The objective of this Statement of Need was to improve the analysis of compound threats such as natural hazards, resource unavailability, and technology failure to Department of Defense (DoD) installations through basic or applied research focused on the development of appropriate frameworks and modeling methods. Additionally, the relationship between risk of compounding events and resilience to them should have been investigated since the lack of recovery and adaptation capabilities hold the potential to contribute to the risk of precipitating additional events. Specific research objectives included the following:
Proposals were not required to address all of the above listed specific research objectives. Proposers should have noted that advanced technology demonstration was not being sought.
Funded projects will appear below as project overviews are posted to the website.
The proposed research work will benefit the DoD’s critical need to optimize resilience enhancements and improved understanding resulting from this research will directly impact the DoD’s ability to implement strategies for resilience in the face of major catastrophes, broadly enhance DoD’s ability to protect assets, increase adaptability, and support power projection and global operations.
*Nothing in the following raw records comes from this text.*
Organism: Caenorhabditis elegans
Source: WormBase phenotype annotations

Genes whose perturbation gives this phenotype (18):
- dyf-7 (Protein dyf-7): (allele) WBPaper00033050
- cam-1 (Tyrosine-protein kinase receptor cam-1): (allele) WBPaper00037046
- glit-1 (Neuroligin-like protein glit-1): (allele) WBPaper00045410
- R13H8.3 (ncRNA): (allele) WBPaper00038449
- R13H8.5 (ncRNA): (allele) WBPaper00038449
- daf-18 (Phosphatidylinositol 3,4,5-trisphosphate 3-phosphatase and dual-specificity protein phosphatase daf-18): (allele) WBPaper00040402
- mnm-7: (allele) WB:WBVar01473953; (allele) WB:WBVar01473954
- mec-1 (BPTI/Kunitz inhibitor domain-containing protein;CRE-MEC-1 protein;Papilin): (allele) WBPaper00038449
- swip-10 (Metallo-beta-lactamase domain-containing protein 1): (allele) WBPaper00053894
- hsf-1 (Heat shock transcription factor hsf-1): (allele) WBPaper00038449
- ttx-7 (Inositol monophosphatase ttx-7): (allele) WBPaper00028886
- dnj-14 (J domain-containing protein): (allele) WBPaper00045410
- daf-16 (Forkhead box protein O): (allele) WBPaper00038449
- dex-1 (Dendrite extension defective protein 1): (allele) WBPaper00033050
- daf-2 (Insulin-like receptor subunit beta;Protein kinase domain-containing protein;receptor protein-tyrosine kinase): (allele) WBPaper00038449
- DL2.1 (ncRNA): (allele) WBPaper00045410
- R13H8.6: (allele) WBPaper00038449
- DL2.2 (ncRNA): (allele) WBPaper00045410

Further genes annotated to more specific terms (244):
acp-2, adn-1, anc-1, anr-29, arf-5, asd-2, atat-2, B0041.5, B0041.8, bar-1, btb-4, bub-1, C01G10.20, C01G10.21, C03E10.3, C09D4.1, C13A2.7, C17F3.1, C25D7.19, C37A5.11, C38C10.3, C48E7.7, capg-1, cdk-8, ced-1,
ced-10, ceh-13, ceh-99, cepr-104.1, cfz-2, chdp-1, chtb-1, cic-1, ckr-1, cle-1, cnd-1, col-120, col-159, col-160, coq-1, cpn-1, cua-1, cup-2, cwn-2, D2007.2, delm-2, dhs-9, dig-1, dma-1, dpy-22,
dpy-27, dpy-5, dsbn-1, E04F6.9, eak-6, eat-3, egl-19, egl-2, egl-44, egl-45, egl-46, eif-3.H, elpc-1, elpc-3, epg-8, F07H5.7, F26B1.8, F26E4.5, F34H10.1, F35F10.1, F44E2.4, F47B3.1, F47B3.6, F47G4.14, F54D8.6,
F54H12.2, fbxb-93, fsn-1, fzo-1, gcy-22, gei-1, gex-3, glo-1, glo-4, golg-4, grl-22, gsk-3, ham-3, hlh-8, hmg-3, hmr-1, hpo-30, hse-5, hst-2, hst-3.2, hst-6, hum-5, hum-7, ina-1, irg-2,
K06A4.15, K07E12.10, kal-1, klu-2, lbp-5, lem-3, let-355, let-49, let-526, lin-39, lin-5, lin-59, lpd-3, lrk-1, mab-20, madd-2, mdt-10, mdt-15, mdt-18, mdt-21, mdt-8, mec-12, mec-15, mec-17, mec-7,
mig-2, mnm-6, mod-5, mop-25.3, nas-5, nmy-2, pag-1, pals-27, pcp-2, pde-6, pef-1, pha-2, phaf-1, ppm-1.A, ppm-2, pqn-20, pry-1, pst-1, ptp-3, rack-1, rae-1, rax-4, rga-8, rhgf-1, rnp-6,
rpl-17, rpm-1, rpom-1, sax-3, sax-7, sdn-1, sek-1, set-25, slc-25A42, slt-1, smd-1, spo-11, spon-1, srf-4, srf-8, srf-9, strd-1, sur-2, syd-1, syd-2, syd-9, syg-1, syx-16, T04C9.2, T08B2.12,
T15D6.9, T16G1.5, T24D1.3, T24F1.4, T24F1.7, T28A8.3, tba-1, tbx-9, ten-1, tkr-1, trpp-8, uev-3, unc-10, unc-101, unc-104, unc-112, unc-115, unc-116, unc-119, unc-129, unc-13, unc-130, unc-14, unc-2, unc-23,
unc-25, unc-33, unc-34, unc-40, unc-43, unc-44, unc-5, unc-50, unc-51, unc-52, unc-6, unc-61, unc-62, unc-64, unc-68, unc-69, unc-70, unc-71, unc-73, unc-75, unc-76, unc-95, vab-1, W03A5.1, W03D8.8,
wdfy-3, wwp-1, Y105E8B.9, Y106G6A.4, Y106G6H.8, Y34D9A.3, Y37H9A.1, Y48G1C.8, Y55D5A.1, Y56A3A.2, Y62F5A.11, Y62F5A.12, ZC262.7, ZC443.2, ZC581.9, zfr-1, ZK1290.10, ZK1290.14, ZK973.8

Phenotype: neurite morphology variant
Animals display variations in the structure, organization of components, or spatial pattern of any projection stemming from a neuronal cell, compared to that observed in control animals.
Identifier: WBPhenotype:0001398
Parent terms: is a neuron morphology variant; is a cell component morphology variant
Child terms with annotated genes: axon morphology variant (221); dendrite morphology variant (30)
# SFT2D3

Organism: Homo sapiens
Source: miEAA, miRTarBase mature

microRNAs (31):
hsa-let-7a-3p, hsa-let-7b-3p, hsa-let-7f-1-3p, hsa-miR-124-3p, hsa-miR-1284, hsa-miR-137-3p, hsa-miR-2053, hsa-miR-223-5p, hsa-miR-300, hsa-miR-330-3p, hsa-miR-3674, hsa-miR-3714, hsa-miR-381-3p, hsa-miR-384, hsa-miR-3910, hsa-miR-3915, hsa-miR-3928-3p, hsa-miR-424-3p, hsa-miR-4280, hsa-miR-4666a-3p, hsa-miR-4690-5p, hsa-miR-506-3p, hsa-miR-5089-3p, hsa-miR-520d-5p, hsa-miR-524-5p,
hsa-miR-5571-3p, hsa-miR-593-5p, hsa-miR-767-5p, hsa-miR-7975, hsa-miR-888-3p, hsa-miR-98-3p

Military installations face the threats that afflict modern societies, such as natural hazards, resource unavailability, and the failure of technology, yet their military mission requires the installations to maintain their functionality in the face of these threats. The compounding of risk, however, makes the maintenance of functionality even more difficult and unpredictable. Compounding risks result from threats which interact and trigger additional events that thereby heighten the threat to functionality of physical infrastructure. Currently, for the purposes of risk management, the potential impacts of a threat are often assessed for specific scenarios. In these scenarios, both the threat and system vulnerability are specified, which necessarily but inadvertently excludes many plausible unspecified compound threat scenarios. As a result, risk management solutions often address a limited number of threats and vulnerabilities, are confined to a limited number technology areas, and tend to primarily focus on assessing and hardening individual components of complex systems under a specific threat scenario. This approach can be costly across environmental, economic, and societal domains while still missing the compounding events risk.
While efforts have long existed to understand and prepare for extreme events driven by single causes, less is known about how systems can be resilient to compounding events risk. Compounding events cannot currently be sufficiently or practically addressed by traditional risk assessment and mitigation approaches. When a high degree of interdependence among systems is observed, the underlying systemic risk is difficult to characterize since the pathways that can cause impact (i.e., vulnerabilities) to complex systems move along multiple pathways. Perhaps an approach more tractable than adopting specific safeguards for specific events may be to develop systems and structures for rapid and efficient recovery of mission critical functions following disruption without regard of the combination of events that might occur. To determine the validity of this hypothesis, research is needed to examine how and to what extent DoD installations and other infrastructure systems might frame the risk of disruption from compound events and the ability of installations to recover and adapt mission critical functions. In addition, other hypotheses may provide fruitful lines of discovery and may be proposed as research foci.
Prior and existing initiatives at the DoD have examined aspects of resilience and compounding events risk; nonetheless, a distinct gap remains in understanding how to consider installation resilience to compound events risk. Risk-based approaches have been applied to the problem of addressing vulnerabilities in these systems, through methods such as mapping the interaction of threats, identifying vulnerabilities to multiple types of events, and conducting “red team” analyses for various assets and facilities; each has their weaknesses. In addition, historically applied statistical and probabilistic frameworks appear to have limited utility in light of uncertainty and increasing complexity.
The cost and time to meet the requirements of this SON are at the discretion of the proposer. Two options are available:
Standard Proposals: These proposals describe a complete research effort. The proposer should incorporate the appropriate time, schedule, and cost requirements to accomplish the scope of work proposed. SERDP projects normally run from two to four years in length and vary considerably in cost consistent with the scope of the effort. It is expected that most proposals will fall into this category.
Limited Scope Proposals: Proposers with innovative approaches to the SON that entail high technical risk or have minimal supporting data may submit a Limited Scope Proposal for funding up to $200,000 and approximately one year in duration. Such proposals may be eligible for followon funding if they result in a successful initial project. The objective of these proposals should be to acquire the data necessary to demonstrate proof-of-concept or reduction of risk that will lead to development of a future Standard Proposal. Proposers should submit Limited Scope Proposals in accordance with the SERDP Core Solicitation instructions and deadlines.